Amberliscious, you will live 1/7th longer than the rest of us, how nice for the world.

minx, a firmer brain? Is that supposed to be compensation for continental drip? I don't care if my body becomes a puddle on the floor, just leave my brain flexible.

karoline, speaking of kite strings, I always have a tangential scenario that runs through my mind, whenever I see your up-skirt avatar, of your being blown up, out over the land hang glider fashion, shocking prudes out of their ugly shameful embarrassment and back to the beautiful realities of nature. Does your soul recall such an enlightened adventure?

Anonymous said...

hmm....each year gravity takes another bite at my body; my brain is still mush; i did manage to file for divorce at 42; i used to think 7 was my lucky number until i read your post; and someone told me that i don't wear enough skirts (i don't think i own any, actually).

sigh.

i must be a very young soul.

red

Yodood said...

Hi Red,
I don't understand what would dissuade you from considering seven lucky in the post, I feel quite fortunate that I haven't had to be more concerned with my health as I would be if I had to live this long with only one set of cells – what a deal being beneficiary of such renewal.

The only unlucky part is being born into a culture that believes it owns the world — it may be fortunate to discover the fallacy and result of such a mistaken myth, but it has nothing to do with luck.

Anonymous said...

hmm .... or possibly it is the myth of the culture who believes the world owes it .... the age of entitlement. The haves and the have nots? completely a roll of the dice ...

considering the geological time line and humanity's brief appearance on it, I'd say mother earth is having a pretty good laugh at our expense. We seem to be hurtling at breakneck speed towards extinction of our own species ....

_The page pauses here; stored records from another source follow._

GABRR1 (Homo sapiens): relations recorded in MSigDB transcription factor motif sets

GABRR1 has its expression controlled by FOXD1; FOXF2.
signaling receptor activator activity (GO:0030546)
Rattus norvegicus, miEAA, GO Annotations indirect mature

microRNAs (3):
rno-miR-195-5p, rno-miR-494-3p, rno-miR-99a-5p
Organism: Rattus norvegicus
Source: Gene Ontology annotations
Aspect: biological process
Evidence codes: IDA direct assay

Genes annotated directly (1):
- Slc22a4 (solute carrier family 22 member 4): involved in, IDA PMID:18670092

Further genes annotated to more specific terms (13):
Ctns, Mfsd12, Nfe2l1, Slc1a1, Slc1a2, Slc1a4, Slc3a1, Slc3a2, Slc43a2, Slc7a11, Slc7a13, Slc7a5, Slc7a9

GO term: sulfur amino acid transport
The directed movement of amino acids containing sulfur (cystine, methionine and their derivatives) into, out of or within a cell, or between cells, by means of some agent such as a transporter or pore.
Identifier: GO:0000101
Synonyms: sulphur amino acid transport
Parent terms: is a carboxylic acid transport; is a nitrogen compound transport; is a sulfur compound transport
Child terms with annotated genes: L-cystine transport (6); methionine transport (3); L-cysteine transport (5)
Organism: Rattus norvegicus
Source: Alliance of Genome Resources disease annotations
Evidence codes: IEA electronic annotation

Associated genes (3):
- Ptbp1 (polypyrimidine tract binding protein 1): implicated via orthology, IEA based on PTBP1 (Hsa)
- Ptbp1-ps3 (polypyrimidine tract binding protein 1, pseudogene 3): implicated via orthology, IEA based on PTBP1 (Hsa)
- Smptb (polypyrimidine tract-binding protein): implicated via orthology, IEA based on PTBP1 (Hsa)

Disease: STAD syndrome
A syndrome characterized by a skeletal dysplasia consisting of advanced bone maturation, short and dysplastic bones, and disproportionate body measurements; facial dysmorphisms and dental anomalies; and neurodevelopmental delays ranging in severity from isolated fine motor delays to impaired intellectual development that has material basis in heterozygous mutation in the PTBP1 gene on chromosome 19p13.
Identifier: DOID:0070699
Synonyms: Masson-Paccaud-Vitobello syndrome; skeletal dysplasia, tooth anomalies, and developmental delay syndrome; STADS
Parent terms: is a autosomal dominant disease; is a bone development disease; is a syndrome; is a Neurodevelopmental Disorders; is a Tooth Abnormalities
Organism: Rattus norvegicus
Source: miEAA, GO Annotations indirect mature

microRNAs (2):
- rno-miR-128-3p
- rno-miR-146a-5p

microRNA set: synaptic vesicle priming (GO:0016082)
microRNA set: cellular response to interleukin-1 (GO:0071347)
Species: Mus musculus
Database: miEAA, GO Annotations indirect mature

microRNAs (118):
mmu-miR-1970, mmu-miR-125b-5p, mmu-miR-1981-5p, mmu-miR-434-3p, mmu-let-7i-5p, mmu-miR-488-3p, mmu-miR-329-3p, mmu-miR-30c-5p, mmu-miR-27a-3p, mmu-miR-1933-3p, mmu-miR-98-5p, mmu-miR-130a-3p, mmu-miR-3473c, mmu-miR-291b-3p, mmu-miR-3074-1-3p, mmu-miR-425-5p, mmu-miR-3108-5p, mmu-miR-302b-3p, mmu-miR-3064-5p, mmu-miR-124-3p, mmu-miR-743a-3p, mmu-miR-339-5p, mmu-miR-3110-5p, mmu-miR-27b-3p, mmu-miR-9-5p,
mmu-miR-29a-3p, mmu-miR-302d-3p, mmu-miR-410-5p, mmu-miR-295-3p, mmu-miR-495-3p, mmu-miR-1896, mmu-miR-142a-3p, mmu-miR-297b-5p, mmu-miR-466k, mmu-miR-761, mmu-miR-29b-1-5p, mmu-miR-129-5p, mmu-miR-21a-5p, mmu-miR-3086-3p, mmu-miR-294-3p, mmu-miR-669a-3-3p, mmu-miR-129-2-3p, mmu-miR-10a-5p, mmu-miR-126a-5p, mmu-miR-338-5p, mmu-miR-223-3p, mmu-miR-140-3p, mmu-miR-3470b, mmu-miR-33-5p, mmu-miR-466l-5p,
mmu-miR-17-5p, mmu-miR-875-3p, mmu-miR-30d-5p, mmu-miR-599, mmu-miR-1912-3p, mmu-miR-125b-2-3p, mmu-miR-15a-5p, mmu-miR-224-5p, mmu-miR-155-5p, mmu-miR-130b-3p, mmu-miR-1a-3p, mmu-miR-302a-3p, mmu-miR-5119, mmu-miR-16-5p, mmu-miR-758-3p, mmu-miR-5101, mmu-miR-30b-5p, mmu-miR-1894-3p, mmu-miR-139-5p, mmu-miR-30e-5p, mmu-miR-324-3p, mmu-miR-128-3p, mmu-miR-665-3p, mmu-miR-129-1-3p, mmu-miR-291a-3p,
mmu-miR-675-3p, mmu-miR-471-3p, mmu-miR-1971, mmu-miR-105, mmu-miR-3085-3p, mmu-miR-1224-5p, mmu-miR-1197-3p, mmu-miR-541-5p, mmu-miR-122-5p, mmu-miR-181b-5p, mmu-miR-146a-5p, mmu-miR-206-3p, mmu-miR-30a-5p, mmu-miR-297a-5p, mmu-miR-717, mmu-miR-511-3p, mmu-miR-150-5p, mmu-miR-1943-5p, mmu-miR-181a-5p, mmu-miR-5127, mmu-miR-3097-3p, mmu-miR-466i-5p, mmu-miR-146b-5p, mmu-miR-214-3p, mmu-miR-362-3p,
mmu-miR-384-5p, mmu-miR-1192, mmu-miR-706, mmu-miR-29c-3p, mmu-miR-27a-5p, mmu-miR-673-5p, mmu-miR-669o-3p, mmu-miR-5125, mmu-miR-1934-5p, mmu-miR-301a-3p, mmu-miR-743b-3p, mmu-miR-149-5p, mmu-miR-320-3p, mmu-miR-5135, mmu-miR-466d-5p, mmu-miR-669a-3p, mmu-miR-297c-5p, mmu-miR-10b-5p
adenine binding (GO:0002055)
Homo sapiens, miEAA, GO Annotations indirect mature

microRNAs (5):
- hsa-miR-15b-5p
- hsa-miR-10a-5p
- hsa-miR-484
- hsa-miR-324-3p
- hsa-let-7b-5p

Earth's a lot older and a helluva lot wiser than us ... i'd put my money on nature outwitting and outlasting us any day.

Yodood said...

... i'd put my money on nature outwitting and outlasting us any day.

A couple of triggers in your statement for me:
1) if we had not ignored the relationship to nature you speak of, money or betting wouldn't have been invented

2)Nature has or needs no trick with which to outwit us, we do that to our clever selves by ignoring our own nature.

Anonymous said...

file:///Users/ksa_reyes/Pictures/1,Nature-Fighting-Back,IMG_6116.JPG

just a minor shot of mother nature's revamping of our civilized leftoevers ..... for some reason images such as these make us want to reach for pruners and hack saws .....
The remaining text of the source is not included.